Problem to solve: In the entries below, find the lines that include "Xanthosine" and give their number as the whole reply.

Data section:

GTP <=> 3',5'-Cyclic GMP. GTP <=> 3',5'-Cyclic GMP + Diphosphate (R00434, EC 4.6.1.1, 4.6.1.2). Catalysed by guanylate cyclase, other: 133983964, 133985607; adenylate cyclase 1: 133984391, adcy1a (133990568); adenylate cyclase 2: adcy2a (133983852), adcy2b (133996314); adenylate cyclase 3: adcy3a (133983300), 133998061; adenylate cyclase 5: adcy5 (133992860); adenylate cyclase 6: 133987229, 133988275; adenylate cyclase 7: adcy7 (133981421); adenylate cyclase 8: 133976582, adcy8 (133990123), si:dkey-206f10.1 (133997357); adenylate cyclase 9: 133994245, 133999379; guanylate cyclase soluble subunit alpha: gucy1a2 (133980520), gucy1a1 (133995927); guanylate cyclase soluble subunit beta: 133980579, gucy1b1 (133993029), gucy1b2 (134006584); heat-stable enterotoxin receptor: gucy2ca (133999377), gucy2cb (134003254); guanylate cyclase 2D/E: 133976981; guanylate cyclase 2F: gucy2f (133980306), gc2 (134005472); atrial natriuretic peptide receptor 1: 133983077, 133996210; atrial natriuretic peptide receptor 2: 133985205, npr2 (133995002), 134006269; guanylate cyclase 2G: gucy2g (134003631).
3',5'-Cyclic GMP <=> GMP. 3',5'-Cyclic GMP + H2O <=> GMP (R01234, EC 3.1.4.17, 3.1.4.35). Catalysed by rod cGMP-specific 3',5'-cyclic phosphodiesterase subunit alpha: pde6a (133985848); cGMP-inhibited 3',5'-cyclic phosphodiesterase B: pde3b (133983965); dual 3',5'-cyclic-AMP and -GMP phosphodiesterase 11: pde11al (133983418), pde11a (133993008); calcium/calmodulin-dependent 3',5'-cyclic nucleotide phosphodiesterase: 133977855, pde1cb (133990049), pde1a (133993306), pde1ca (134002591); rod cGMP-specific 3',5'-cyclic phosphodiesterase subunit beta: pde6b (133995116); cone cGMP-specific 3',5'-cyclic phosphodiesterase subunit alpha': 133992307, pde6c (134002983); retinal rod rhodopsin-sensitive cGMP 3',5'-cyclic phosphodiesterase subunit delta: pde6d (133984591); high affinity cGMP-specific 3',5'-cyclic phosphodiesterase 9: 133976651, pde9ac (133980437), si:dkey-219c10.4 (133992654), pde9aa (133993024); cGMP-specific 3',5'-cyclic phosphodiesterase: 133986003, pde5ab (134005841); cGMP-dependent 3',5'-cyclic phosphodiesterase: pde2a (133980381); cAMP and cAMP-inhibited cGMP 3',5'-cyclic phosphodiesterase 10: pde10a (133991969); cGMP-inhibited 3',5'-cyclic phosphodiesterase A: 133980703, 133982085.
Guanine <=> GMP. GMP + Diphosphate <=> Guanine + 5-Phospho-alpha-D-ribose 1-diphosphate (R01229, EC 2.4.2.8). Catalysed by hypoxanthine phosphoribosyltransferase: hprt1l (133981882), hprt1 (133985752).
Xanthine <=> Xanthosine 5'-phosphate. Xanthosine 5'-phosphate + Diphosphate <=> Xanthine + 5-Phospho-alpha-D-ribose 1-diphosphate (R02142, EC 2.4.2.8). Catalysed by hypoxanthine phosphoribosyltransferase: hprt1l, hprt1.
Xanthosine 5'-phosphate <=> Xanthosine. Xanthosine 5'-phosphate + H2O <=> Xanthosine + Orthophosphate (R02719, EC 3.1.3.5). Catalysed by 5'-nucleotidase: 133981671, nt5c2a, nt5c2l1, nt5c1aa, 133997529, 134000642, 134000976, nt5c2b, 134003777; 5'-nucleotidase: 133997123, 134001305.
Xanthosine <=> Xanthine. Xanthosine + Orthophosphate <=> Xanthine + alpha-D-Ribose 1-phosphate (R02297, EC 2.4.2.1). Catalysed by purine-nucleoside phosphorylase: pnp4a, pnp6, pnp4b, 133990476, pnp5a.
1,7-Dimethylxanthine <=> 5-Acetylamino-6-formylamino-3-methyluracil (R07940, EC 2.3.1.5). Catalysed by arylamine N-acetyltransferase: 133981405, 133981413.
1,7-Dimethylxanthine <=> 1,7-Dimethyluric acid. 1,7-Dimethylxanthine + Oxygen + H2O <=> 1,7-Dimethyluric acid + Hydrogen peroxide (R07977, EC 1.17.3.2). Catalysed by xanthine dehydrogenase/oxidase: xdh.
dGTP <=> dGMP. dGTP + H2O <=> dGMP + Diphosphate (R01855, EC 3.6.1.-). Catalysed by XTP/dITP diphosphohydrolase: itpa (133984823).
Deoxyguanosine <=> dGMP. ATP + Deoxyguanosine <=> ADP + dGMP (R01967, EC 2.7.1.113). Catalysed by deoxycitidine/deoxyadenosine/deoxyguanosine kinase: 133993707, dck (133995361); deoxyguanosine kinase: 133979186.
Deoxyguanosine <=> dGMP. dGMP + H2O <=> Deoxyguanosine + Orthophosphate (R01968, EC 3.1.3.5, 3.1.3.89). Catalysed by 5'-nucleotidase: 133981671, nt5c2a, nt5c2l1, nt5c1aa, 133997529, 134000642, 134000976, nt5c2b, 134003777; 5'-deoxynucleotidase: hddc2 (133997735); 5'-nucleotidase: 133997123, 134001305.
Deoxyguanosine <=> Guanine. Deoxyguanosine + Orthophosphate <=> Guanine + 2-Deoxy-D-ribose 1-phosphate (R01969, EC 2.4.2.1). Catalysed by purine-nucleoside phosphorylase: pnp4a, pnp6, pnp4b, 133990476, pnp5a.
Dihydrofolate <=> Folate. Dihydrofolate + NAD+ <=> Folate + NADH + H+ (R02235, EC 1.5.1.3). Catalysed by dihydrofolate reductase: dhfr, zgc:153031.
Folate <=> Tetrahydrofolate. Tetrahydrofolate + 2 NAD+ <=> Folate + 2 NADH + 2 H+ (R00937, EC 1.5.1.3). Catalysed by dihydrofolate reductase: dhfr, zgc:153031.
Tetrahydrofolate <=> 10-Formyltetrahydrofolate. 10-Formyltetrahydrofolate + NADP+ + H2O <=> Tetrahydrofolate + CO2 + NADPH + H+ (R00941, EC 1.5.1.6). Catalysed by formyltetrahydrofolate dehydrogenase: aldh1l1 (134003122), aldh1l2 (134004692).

Response to this exercise: 3